Somehow these scenarios always seem to result in people in raggedy gray clothes and fingerless gloves sitting around a trashcan fire in a vacant lot. Depending on the production budget, there may be shanties made of recycled materials in the background. There is no logic to it. Those people are surrounded by solid building stock they could fix up and live in. If the buildings are wrecked, they’re surrounded by millions of usable bricks.
The actual underlying logic is that these prepackaged dystopias are lifted straight from images of the Great Depression, when law enforcement and public policy kept the poor and homeless from squatting in disused buildings. When the storylines say there’s been a breakdown in government and law enforcement, and especially when there’s been a population crash, they make no sense at all.
One question: does Patrick Brown’s chart show (1.) more dystopian fiction being published; (2.) more Goodreads members learning the word “dystopian”; or (3.) more copywriters using the word “dystopian” in the wake of the commercial success of The Hunger Games, resulting in Goodreads members picking up the adjective from book jackets?
Good Questions Tnh….I think personally think its a new batch of readers getting more educated about whats out there or what there actually reading as a “genre”. I personally have read alot but I guess I have never consciously thought of or assigned the term Dystopian in regards to a book or movie I may have read unless it becomes relevent conversation for the day…
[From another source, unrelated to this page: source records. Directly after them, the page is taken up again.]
Tyrosine, Tryptophan, and Phenylalanine Metabolism in Streptococcus porci DSM 23759
Subsystem of EMBL GEMs Streptococcus porci DSM 23759, a genome-scale metabolic model of Streptococcus porci DSM 23759. It holds 14 reactions and 11 genes.
The model file names no subsystems; reactions are grouped by the subsystem or pathway that their identifiers have in BiGG, VMH, KEGG or MetaCyc.

1. 3-deoxy-D-arabino-heptulosonate 7-phosphate synthetase (DDPA), EC 2.5.1.54
   D-Erythrose 4-phosphate + H2O + Phosphoenolpyruvate => 2-Dehydro-3-deoxy-D-arabino-heptonate 7-phosphate + Phosphate  (cytosol)
   Genes: WP_027973448.1

2. 3-dehydroquinate synthase (DHQS), EC 4.2.3.4
   2-Dehydro-3-deoxy-D-arabino-heptonate 7-phosphate => 3-Dehydroquinate + Phosphate  (cytosol)
   Genes: WP_027974008.1 or WP_027974014.1

3. 3-dehydroquinate dehydratase, irreversible (DHQTi), EC 4.2.1.10
   3-Dehydroquinate => 3-Dehydroshikimate + H2O  (cytosol)
   Genes: WP_027974006.1

4. Shikimate dehydrogenase (SHK3Dr), EC 1.1.1.282
   3-Dehydroshikimate + H+ + Nicotinamide adenine dinucleotide phosphate - reduced <=> Nicotinamide adenine dinucleotide phosphate + Shikimate  (cytosol)
   Genes: WP_027974007.1

5. Shikimate kinase (SHKK), EC 2.7.1.71
   ATP + Shikimate => ADP + H+ + Shikimate 5-phosphate  (cytosol)
   Genes: WP_027974014.1

6. 3-phosphoshikimate 1-carboxyvinyltransferase (PSCVT), EC 2.5.1.19
   Phosphoenolpyruvate + Shikimate 5-phosphate <=> 5-O-(1-Carboxyvinyl)-3-phosphoshikimate + Phosphate  (cytosol)
   Genes: WP_027974013.1

7. Chorismate synthase (CHORS), EC 4.2.3.5
   5-O-(1-Carboxyvinyl)-3-phosphoshikimate => Chorismate + Phosphate  (cytosol)
   Genes: WP_027974009.1

8. Chorismate mutase (CHORM), EC 5.4.99.5
   Chorismate => Prephenate  (cytosol)
   Genes: WP_027973533.1

9. Prephenate dehydrogenase (PPND), EC 1.3.1.12
   Nicotinamide adenine dinucleotide + Prephenate => 3-(4-Hydroxyphenyl)pyruvate + CO2 + Nicotinamide adenine dinucleotide - reduced  (cytosol)
   Genes: WP_027974010.1

10. Tyrosine transaminase (TYRTA), EC 2.6.1.1, 2.6.1.5, 2.6.1.57
   2-Oxoglutarate + L-Tyrosine <=> 3-(4-Hydroxyphenyl)pyruvate + L-Glutamate  (cytosol)

11. Phenylalanine transaminase (PHETA1), EC 2.6.1.9
   2-Oxoglutarate + L-Phenylalanine <=> L-Glutamate + Phenylpyruvate  (cytosol)

12. Prephenate dehydratase (PPNDH), EC 4.2.1.91
   H+ + Prephenate => CO2 + H2O + Phenylpyruvate  (cytosol)
   Genes: WP_027973533.1 or WP_027974015.1

13. Tryptophanase (L-tryptophan) (TRPAS2), EC 4.1.99.1
   H2O + L-Tryptophan <=> Indole + Ammonium + Pyruvate  (cytosol)

14. Tryptophan synthase (indole) (TRPS2), EC 4.2.1.20
   Indole + L-Serine => H2O + L-Tryptophan  (cytosol)
   Genes: WP_027974525.1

I usually see stories written where both the Utopian/Dystopian are side by side to underscore and point out the striations between the two cultures ( similar to the Movie “In time” (which also had districts Like Hunger Games)
I think the best movies/stories are the ones where they intentionally show a society “thinking” they are a Utopian society but when you peel back the layers its anything but…..such as the DVD movie (which for the life of me I thought should have been a widely released successful movie but wasnt”) “Equilibirum” with Christian Bale….
I agree about the lack origin of where/when this Dystopian actually happened.
I’m a fan of back story myself.,..I like to know somewhat the foundation for why things are they way they are…..not the standard Insert oppressive dicator or goverment here or their wasan uprising of the people which now has been squashed which leads now to an oppressive martial law.
I’m trying to think of a movie that actually pulled a good Dystopian off in explaing the back story….would the Matrix be considered Dystopian? Or are the people in not in squalor enough? Is destitution a pre-requisite for the term Dystopian to be applied? Just seriously wondering.